━━━━━ DATA UNDER STUDY

Tyrosine metabolism in Saccharomyces cerevisiae S288C
Subsystem of The Consensus Genome-Scale Metabolic Model of Yeast (hongzhonglu/digital_cell_course), a genome-scale metabolic model of Saccharomyces cerevisiae S288C. It holds 9 reactions and 5 genes.

1. aldehyde dehydrogenase (tryptophol, NAD) (r_0186), EC 1.1.1.-, 1.1.1.1, 1.1.1.284
   H+ + indol-3-ylacetaldehyde + NADH -> NAD + tryptophol  (cytoplasm)
   Genes: ADH5 [YBR145W] or SFA1 [YDL168W] or ADH1 [YOL086C]
   Evidence: PMID 12702265

2. formaldehyde dehydrogenase (r_0443), EC 1.1.1.-, 1.1.1.1, 1.1.1.284
   formaldehyde + glutathione + NAD -> H+ + NADH + S-formylglutathione  (cytoplasm)
   Genes: SFA1 [YDL168W]

3. tyrosine transaminase (r_1063), EC 2.6.1.39, 2.6.1.57
   3-(4-hydroxyphenyl)pyruvate + L-glutamate <-> 2-oxoglutarate + L-tyrosine  (cytoplasm)
   Genes: ARO8 [YGL202W]
   Evidence: PMID 9491082, 9491083

4. tyrosine transaminase (r_1065), EC 2.6.1.1
   3-(4-hydroxyphenyl)pyruvate + L-glutamate -> 2-oxoglutarate + L-tyrosine  (peroxisome)
   Genes: AAT2 [YLR027C]

5. acid phosphatase / phosphotransferase (r_4368)
   H2O + O(4)-phospho-L-tyrosine -> L-tyrosine + phosphate  (cytoplasm)
   Note: added after the Biolog update (PR #149); rhea:30863;O(4)-phospho-L-tyrosine_P Source

6. 4-Hydroxyphenylpyruvate:oxygen oxidoreductase (hydroxylating,decarboxylating) (r_4485), EC 1.13.11.27
   3-(4-hydroxyphenyl)pyruvate + oxygen -> carbon dioxide + homogentisate  (cytoplasm)
   Note: added after the Biolog update (PR #149); rhea:16189;L-tyrosine_N Source

7. Homogentisate:oxygen 1,2-oxidoreductase (decyclizing) (r_4486), EC 1.13.11.5
   oxygen + homogentisate -> H+ + 4-maleylacetoacetate  (cytoplasm)
   Note: added after the Biolog update (PR #149); rhea:15449;L-tyrosine_N Source

8. 4-Maleylacetoacetate cis-trans-isomerase (r_4487), EC 5.2.1.2
   4-maleylacetoacetate -> 4-fumarylacetoacetate  (cytoplasm)
   Note: added after the Biolog update (PR #149); rhea:14817;L-tyrosine_N Source

9. 4-fumarylacetoacetate fumarylhydrolase (r_4488), EC 3.7.1.2
   H2O + 4-fumarylacetoacetate -> fumarate + H+ + acetoacetate  (cytoplasm)
   Note: added after the Biolog update (PR #149); rhea:10244;L-tyrosine_N Source

Genes: ADH5, SFA1, ADH1, ARO8, AAT2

━━━━━━━━━━

_ACTION ITEM:_ Nothing but the lines from the first line of the data through the line with "#149); rhea:14817;L-tyrosine_N Source" should be returned, exactly as they appear, both ends included.

_WRITTEN SOLUTION:_
Tyrosine metabolism in Saccharomyces cerevisiae S288C
Subsystem of The Consensus Genome-Scale Metabolic Model of Yeast (hongzhonglu/digital_cell_course), a genome-scale metabolic model of Saccharomyces cerevisiae S288C. It holds 9 reactions and 5 genes.

1. aldehyde dehydrogenase (tryptophol, NAD) (r_0186), EC 1.1.1.-, 1.1.1.1, 1.1.1.284
   H+ + indol-3-ylacetaldehyde + NADH -> NAD + tryptophol  (cytoplasm)
   Genes: ADH5 [YBR145W] or SFA1 [YDL168W] or ADH1 [YOL086C]
   Evidence: PMID 12702265

2. formaldehyde dehydrogenase (r_0443), EC 1.1.1.-, 1.1.1.1, 1.1.1.284
   formaldehyde + glutathione + NAD -> H+ + NADH + S-formylglutathione  (cytoplasm)
   Genes: SFA1 [YDL168W]

3. tyrosine transaminase (r_1063), EC 2.6.1.39, 2.6.1.57
   3-(4-hydroxyphenyl)pyruvate + L-glutamate <-> 2-oxoglutarate + L-tyrosine  (cytoplasm)
   Genes: ARO8 [YGL202W]
   Evidence: PMID 9491082, 9491083

4. tyrosine transaminase (r_1065), EC 2.6.1.1
   3-(4-hydroxyphenyl)pyruvate + L-glutamate -> 2-oxoglutarate + L-tyrosine  (peroxisome)
   Genes: AAT2 [YLR027C]

5. acid phosphatase / phosphotransferase (r_4368)
   H2O + O(4)-phospho-L-tyrosine -> L-tyrosine + phosphate  (cytoplasm)
   Note: added after the Biolog update (PR #149); rhea:30863;O(4)-phospho-L-tyrosine_P Source

6. 4-Hydroxyphenylpyruvate:oxygen oxidoreductase (hydroxylating,decarboxylating) (r_4485), EC 1.13.11.27
   3-(4-hydroxyphenyl)pyruvate + oxygen -> carbon dioxide + homogentisate  (cytoplasm)
   Note: added after the Biolog update (PR #149); rhea:16189;L-tyrosine_N Source

7. Homogentisate:oxygen 1,2-oxidoreductase (decyclizing) (r_4486), EC 1.13.11.5
   oxygen + homogentisate -> H+ + 4-maleylacetoacetate  (cytoplasm)
   Note: added after the Biolog update (PR #149); rhea:15449;L-tyrosine_N Source

8. 4-Maleylacetoacetate cis-trans-isomerase (r_4487), EC 5.2.1.2
   4-maleylacetoacetate -> 4-fumarylacetoacetate  (cytoplasm)
   Note: added after the Biolog update (PR #149); rhea:14817;L-tyrosine_N Source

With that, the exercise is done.